Racismo nas escolas: em busca da equidade social
Segundo dados do Instituto Brasileiro de Geografia e Estatística (IBGE), 71% das pessoas negras ou pardas estão abaixo da linha de pobreza. A desigualdade social é cada vez mais evidente, e um dos grandes fatores é a diferença nos níveis de escolaridade. Em 2022, a taxa de analfabetismo deste grupo era 3,4 % maior do que a registrada entre os brancos.
Uma pesquisa realizada pelos “Todos Pela Educação”, identificou que 42% das crianças de 4 a 5 anos, no Brasil estão fora da escola, devido a dificuldades de acesso. De acordo com o site “Notícia Preta”, essa situação é ainda mais grave, nas famílias negras. Entre as dificuldades, estão a falta de vagas nas escolas para crianças nesta faixa etária. Estas famílias, que não conseguem pagar a mensalidade, transporte, material escolar em instituição privada e se obriga a deixar as crianças fora da escola, o que impacta diretamente a vida das mães de baixa renda que não tem onde deixar seus filhos para trabalhar.
Além disso, 70% dos jovens de 14 a 29 anos que largaram a escola são negros, o que perpetua esse sistema. Apenas a educação pode reverter esse quadro, mas muitas vezes o racismo está justamente dentro do ambiente escolar.
A escola é um espaço onde pessoas de etnias, classes sociais, gêneros e identidades diferentes aprendem a conviver, discutir ideias de forma respeitosa e a lidar com as diferenças, tornando-se assim, indivíduos autônomos e esclarecidos.
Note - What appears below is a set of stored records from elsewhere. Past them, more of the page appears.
Organism: Mus musculus (translated from human by orthology)

Regulation collected from pathway and interaction resources:
1. Binding partners, no direction known: Klhl12 [HPRD, HuRI, IntAct, SPIKE; PMID 16189514, 25416956]

Target: Snx20
Identifier: A0A0R4J0D0
A KEGG organism pathway
Organism: Sinorhizobium prairiense (Prokaryotes > Bacteria > Alphaproteobacteria > Sinorhizobium)
Only part of this genome's gene assignments is listed here.

Reactions
  L-Glutamate <=> Ammonia + 2-Oxoglutarate. L-Glutamate + NADP+ + H2O <=> 2-Oxoglutarate + Ammonia + NADPH + H+ (R00248, EC 1.4.1.13, 1.4.1.4). Catalysed by glutamate dehydrogenase (NADP+): gdhA (N0Q91_21770); glutamate synthase (NADPH) large chain: gltB (N0Q91_03535); glutamate synthase (NADPH) small chain: N0Q91_03540.
  L-Glutamine + 2-Oxoglutarate => L-Glutamate. 2 L-Glutamate + NADP+ <=> L-Glutamine + 2-Oxoglutarate + NADPH + H+ (R00114, EC 1.4.1.13). Catalysed by glutamate synthase (NADPH) large chain: gltB; glutamate synthase (NADPH) small chain: N0Q91_03540.
  L-Glutamate => L-Glutamine. ATP + L-Glutamate + Ammonia <=> ADP + Orthophosphate + L-Glutamine (R00253, EC 6.3.1.2). Catalysed by glutamine synthetase: N0Q91_06440.
  L-Glutamine => Ammonia + L-Glutamate. L-Glutamine + H2O <=> L-Glutamate + Ammonia (R00256, EC 3.5.1.2, 6.3.5.5). Catalysed by carbamoyl-phosphate synthase large subunit: carB (N0Q91_09845); carbamoyl-phosphate synthase small subunit: carA (N0Q91_05805); phosphoribosylformylglycinamidine synthase subunit PurQ / glutaminase: purQ (N0Q91_08650).
  L-Glutamine => Carbamoyl phosphate. 2 ATP + L-Glutamine + HCO3- + H2O <=> 2 ADP + Orthophosphate + L-Glutamate + Carbamoyl phosphate (R00575, EC 6.3.5.5). Catalysed by carbamoyl-phosphate synthase large subunit: carB; carbamoyl-phosphate synthase small subunit: carA.
  L-Glutamine => 5-Phosphoribosylamine. 5-Phosphoribosylamine + Diphosphate + L-Glutamate <=> L-Glutamine + 5-Phospho-alpha-D-ribose 1-diphosphate + H2O (R01072, EC 2.4.2.14). Catalysed by amidophosphoribosyltransferase: purF (N0Q91_12320).
  (S)-1-Pyrroline-5-carboxylate <=> L-Glutamate. (S)-1-Pyrroline-5-carboxylate + NAD+ + 2 H2O <=> L-Glutamate + NADH + H+ (R00707, EC 1.2.1.88). Catalysed by RHH-type transcriptional regulator, proline utilization regulon repressor / proline dehydrogenase / delta 1-pyrroline-5-carboxylate dehydrogenase: putA (N0Q91_15580).
  (S)-1-Pyrroline-5-carboxylate <=> L-Glutamate. (S)-1-Pyrroline-5-carboxylate + NADP+ + 2 H2O <=> L-Glutamate + NADPH + H+ (R00708, EC 1.2.1.88). Catalysed by RHH-type transcriptional regulator, proline utilization regulon repressor / proline dehydrogenase / delta 1-pyrroline-5-carboxylate dehydrogenase: putA.
  L-Aspartate <=> Oxaloacetate. L-Aspartate + 2-Oxoglutarate <=> Oxaloacetate + L-Glutamate (R00355, EC 2.6.1.1). Catalysed by aspartate aminotransferase: N0Q91_05785, N0Q91_18150.
  N6-(1,2-Dicarboxyethyl)-AMP => Fumarate. N6-(1,2-Dicarboxyethyl)-AMP <=> Fumarate + AMP (R01083, EC 4.3.2.2). Catalysed by adenylosuccinate lyase: purB (N0Q91_08730).
  L-Aspartate => N-Carbamoyl-L-aspartate. Carbamoyl phosphate + L-Aspartate <=> Orthophosphate + N-Carbamoyl-L-aspartate (R01397, EC 2.1.3.2). Catalysed by aspartate carbamoyltransferase catalytic subunit: N0Q91_11250.
  N-(L-Arginino)succinate => Fumarate. N-(L-Arginino)succinate <=> Fumarate + L-Arginine (R01086, EC 4.3.2.1). Catalysed by argininosuccinate lyase: argH (N0Q91_04420).

Name of this pathway: Alanine, aspartate and glutamate metabolism - Sinorhizobium prairiense
KEGG pathway spre00250
Class: Metabolism > Amino acid metabolism
1. Methylmalonate-semialdehyde dehydrogenase (propanol), EC 1.2.1.87
   Coenzyme A + Nicotinamide adenine dinucleotide + Propanal <=> H+ + Nicotinamide adenine dinucleotide - reduced + Propanoyl-CoA  (cytosol)
   Genes: WP_050520214.1
Subsystem: 1 2 Propanediol Catabolism

1. Methylmalonate-semialdehyde dehydrogenase (malonic semialdehyde), EC 1.2.1.27
   Coenzyme A + Malonate semialdehyde + Nicotinamide adenine dinucleotide => Acetyl-CoA + CO2 + Nicotinamide adenine dinucleotide - reduced  (cytosol)
   Genes: WP_050520214.1
Subsystem: Inositol Metabolism

1. Ammomnium proton dissociation
   H+ + Ammonia <=> Ammonium  (cytosol)
   Genes: spontaneous
Subsystem: Other

1. Nucleoside-triphosphatase (ATP), EC 3.6.4.9
   ATP + H2O => ADP + H+ + Phosphate  (cytosol)
   Genes: WP_050519163.1 or WP_050519833.1 or WP_050521471.1
2. ATP maintenance requirement, EC 3.6.1.15, 3.6.1.3, 3.6.1.5
   ATP + H2O => ADP + H+ + Phosphate  (cytosol)
   Genes: spontaneous
Subsystem: Biomass and maintenance functions

1. Ornithine transport via ABC system, EC 3.6.3.21
   ATP [cytosol] + H2O [cytosol] + Ornithine [extracellular space] => ADP [cytosol] + H+ [cytosol] + Ornithine [cytosol] + Phosphate [cytosol]
   Genes: WP_050518577.1 and WP_050518578.1 and WP_050518734.1 and WP_050518735.1
Subsystem: ORN transport

1. L-Phenylalanine carboxy-lyase, EC 4.1.1.53
   H+ + L-Phenylalanine => CO2 + Phenethylamine  (cytosol)
   Genes: WP_050521104.1
2. Phenethylamine oxidase, EC 1.4.3.6
   H2O + O2 + Phenethylamine => Hydrogen peroxide + Ammonium + Phenylacetaldehyde  (cytosol)
Subsystem: Phenylalanine metabolism

1. Polyphosphate kinase
   ATP + Diphosphate => ADP + Inorganic triphosphate  (cytosol)
   Genes: WP_050518553.1 or WP_050518994.1
2. Polyphosphate kinase
   ATP + Phosphate => ADP + Diphosphate  (cytosol)
   Genes: WP_050518994.1
Subsystem: Respiration

1. Pyridoxine oxidase, EC 1.4.3.5
   O2 + Pyridoxine => Hydrogen peroxide + Pyridoxal  (cytosol)
   Genes: WP_050519052.1
Subsystem: Vitamin B6 metabolism

1. Pyridoxal oxidase, EC 1.4.3.5
   2 Hydrogen peroxide + Pyridoxamine => 2 H2O + Ammonium + 0.5 O2 + Pyridoxal  (cytosol)
   Genes: WP_050519052.1
Subsystem: Pyridoxine Metabolism

1. Raffinose hydrolyzing enzyme, EC 3.2.1.26
   H2O + Raffinose => D-Fructose + Melibiose  (cytosol)
   Genes: WP_050518612.1
Subsystem: Raffinose Metabolism

1. Raffinose hydrolase, EC 3.2.1.26
   H2O + Raffinose => D-Fructose + Melibiose  (periplasm)
   Genes: WP_050518612.1
Subsystem: Alternate Carbon source

1. Serine-pyruvate aminotransferase, EC 2.6.1.51
   Pyruvate + L-Serine <=> L-Alanine + Hydroxypyruvate  (cytosol)
   Genes: WP_050519277.1
Subsystem: Alanine, aspartate and glutamate metabolism

1. Succinyl-coA reductase (NADPH), EC 1.2.1.76
   H+ + Nicotinamide adenine dinucleotide phosphate - reduced + Succinyl-CoA <=> Coenzyme A + Nicotinamide adenine dinucleotide phosphate + Succinic semialdehyde  (cytosol)
   Genes: WP_050518376.1
Subsystem: Oxidoreduction of electron transfer metabolites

É através da interação com indivíduos de origens diferentes, da troca de experiências e do conhecimento adquiridos na escolar que aprendemos a pensar criticamente, aceitar diferenças, a tomar decisões e nos posicionarmos de forma ética no mundo.
Contudo, é comum ouvirmos relatos de crianças, professores e funcionários que vivenciam ou testemunham atos racistas. Não é fácil desconstruir o preconceito, pois este problema está culturalmente arraigado no pensamento das pessoas. Infelizmente a ideologia racista ainda é muito presente na cultura das crianças. Apesar de toda informação veiculada, a escola ainda tem que lidar com crianças cujos pais despreparados repassam a seus filhos ideias distorcidas e repletas de estereótipos.
Juliana T. S. Lima, 50 anos, professora negra da rede pública de Osasco, relata que presenciou diversos casos de racismo dentro da sala de aula. Depois de lecionar por mais de 11 anos e trabalhar com projetos sociais, apoiando alunos da Fundação Casa a serem reinseridos na sociedade, ela viu muitas crianças e adolescentes serem desrespeitadas por causa da sua cor de pele, tipo de cabelo, traços físicos e pela condição social. Elas são frequentemente ridicularizadas pelas outras crianças e excluídas das brincadeiras e atividades.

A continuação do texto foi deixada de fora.